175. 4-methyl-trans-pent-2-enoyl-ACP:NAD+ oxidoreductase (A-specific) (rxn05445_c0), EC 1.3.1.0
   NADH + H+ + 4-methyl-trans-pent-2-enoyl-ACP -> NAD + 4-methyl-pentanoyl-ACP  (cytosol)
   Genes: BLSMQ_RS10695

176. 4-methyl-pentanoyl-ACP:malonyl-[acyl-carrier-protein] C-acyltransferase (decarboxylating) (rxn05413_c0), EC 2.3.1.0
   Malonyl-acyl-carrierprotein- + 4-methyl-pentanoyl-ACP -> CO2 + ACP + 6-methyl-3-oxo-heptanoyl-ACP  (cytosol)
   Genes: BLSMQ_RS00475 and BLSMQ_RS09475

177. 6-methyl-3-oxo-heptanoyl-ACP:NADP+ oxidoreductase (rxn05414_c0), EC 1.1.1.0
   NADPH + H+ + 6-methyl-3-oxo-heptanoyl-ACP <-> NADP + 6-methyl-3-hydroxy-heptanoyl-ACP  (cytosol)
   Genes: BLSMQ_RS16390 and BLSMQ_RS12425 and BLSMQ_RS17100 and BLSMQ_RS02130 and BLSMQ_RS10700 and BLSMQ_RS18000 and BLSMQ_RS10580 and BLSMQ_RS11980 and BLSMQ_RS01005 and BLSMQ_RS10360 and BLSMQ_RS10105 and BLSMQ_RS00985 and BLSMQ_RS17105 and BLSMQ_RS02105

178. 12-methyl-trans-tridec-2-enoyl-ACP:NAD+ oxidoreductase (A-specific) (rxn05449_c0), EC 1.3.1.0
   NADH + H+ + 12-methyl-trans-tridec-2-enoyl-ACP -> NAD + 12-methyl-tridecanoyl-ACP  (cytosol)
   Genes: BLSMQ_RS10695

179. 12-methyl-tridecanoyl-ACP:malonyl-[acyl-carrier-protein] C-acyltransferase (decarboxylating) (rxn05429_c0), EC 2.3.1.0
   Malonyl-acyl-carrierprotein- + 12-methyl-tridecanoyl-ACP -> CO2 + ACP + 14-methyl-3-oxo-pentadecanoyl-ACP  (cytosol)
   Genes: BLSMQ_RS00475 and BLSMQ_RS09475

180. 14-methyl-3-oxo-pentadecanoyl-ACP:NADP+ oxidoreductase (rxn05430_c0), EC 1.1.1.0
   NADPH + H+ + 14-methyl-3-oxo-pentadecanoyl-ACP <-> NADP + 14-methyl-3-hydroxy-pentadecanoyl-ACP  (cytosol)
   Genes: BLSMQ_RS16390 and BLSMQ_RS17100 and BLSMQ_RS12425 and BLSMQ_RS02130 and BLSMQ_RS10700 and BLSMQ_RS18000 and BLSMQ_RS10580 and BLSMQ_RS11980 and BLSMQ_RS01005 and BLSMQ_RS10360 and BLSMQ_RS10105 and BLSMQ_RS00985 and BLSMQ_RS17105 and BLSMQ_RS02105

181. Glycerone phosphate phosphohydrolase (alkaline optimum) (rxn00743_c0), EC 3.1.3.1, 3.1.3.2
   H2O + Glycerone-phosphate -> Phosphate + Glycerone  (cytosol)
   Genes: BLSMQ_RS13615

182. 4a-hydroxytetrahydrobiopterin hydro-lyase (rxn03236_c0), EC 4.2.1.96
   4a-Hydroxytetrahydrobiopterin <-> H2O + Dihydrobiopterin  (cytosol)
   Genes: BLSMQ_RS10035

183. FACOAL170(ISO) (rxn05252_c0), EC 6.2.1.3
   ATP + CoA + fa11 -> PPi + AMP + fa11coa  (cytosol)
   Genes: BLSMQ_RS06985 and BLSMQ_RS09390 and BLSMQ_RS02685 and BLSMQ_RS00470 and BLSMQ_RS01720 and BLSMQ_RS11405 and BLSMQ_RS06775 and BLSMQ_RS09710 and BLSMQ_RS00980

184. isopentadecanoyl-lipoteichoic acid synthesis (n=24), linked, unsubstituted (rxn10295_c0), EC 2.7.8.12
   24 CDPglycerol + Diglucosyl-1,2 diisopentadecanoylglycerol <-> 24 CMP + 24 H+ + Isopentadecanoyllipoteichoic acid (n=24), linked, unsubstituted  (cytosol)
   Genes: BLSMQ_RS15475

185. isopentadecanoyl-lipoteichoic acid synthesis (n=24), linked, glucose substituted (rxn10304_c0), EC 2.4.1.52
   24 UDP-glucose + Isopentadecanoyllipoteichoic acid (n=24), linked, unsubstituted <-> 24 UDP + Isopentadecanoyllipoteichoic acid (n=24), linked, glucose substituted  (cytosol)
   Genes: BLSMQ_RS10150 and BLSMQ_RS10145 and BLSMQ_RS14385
* * *
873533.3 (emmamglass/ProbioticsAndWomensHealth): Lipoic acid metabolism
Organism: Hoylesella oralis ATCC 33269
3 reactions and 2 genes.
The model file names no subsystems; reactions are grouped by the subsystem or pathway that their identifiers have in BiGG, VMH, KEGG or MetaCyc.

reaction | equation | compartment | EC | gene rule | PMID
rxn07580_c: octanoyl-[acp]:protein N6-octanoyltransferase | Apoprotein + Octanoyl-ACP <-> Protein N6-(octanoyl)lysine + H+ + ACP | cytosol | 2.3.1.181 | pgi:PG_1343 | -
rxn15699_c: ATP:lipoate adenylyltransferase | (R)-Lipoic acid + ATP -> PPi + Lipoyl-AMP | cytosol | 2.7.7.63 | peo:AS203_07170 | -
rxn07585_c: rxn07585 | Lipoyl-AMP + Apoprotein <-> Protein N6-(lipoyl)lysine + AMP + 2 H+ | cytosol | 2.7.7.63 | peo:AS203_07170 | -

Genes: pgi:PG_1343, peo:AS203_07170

**WORK ITEM**
Gather each line in these records that contains the string "tridecanoyl".

**ANSWER TO THE EXERCISE**
   NADH + H+ + 12-methyl-trans-tridec-2-enoyl-ACP -> NAD + 12-methyl-tridecanoyl-ACP  (cytosol)
179. 12-methyl-tridecanoyl-ACP:malonyl-[acyl-carrier-protein] C-acyltransferase (decarboxylating) (rxn05429_c0), EC 2.3.1.0
   Malonyl-acyl-carrierprotein- + 12-methyl-tridecanoyl-ACP -> CO2 + ACP + 14-methyl-3-oxo-pentadecanoyl-ACP  (cytosol)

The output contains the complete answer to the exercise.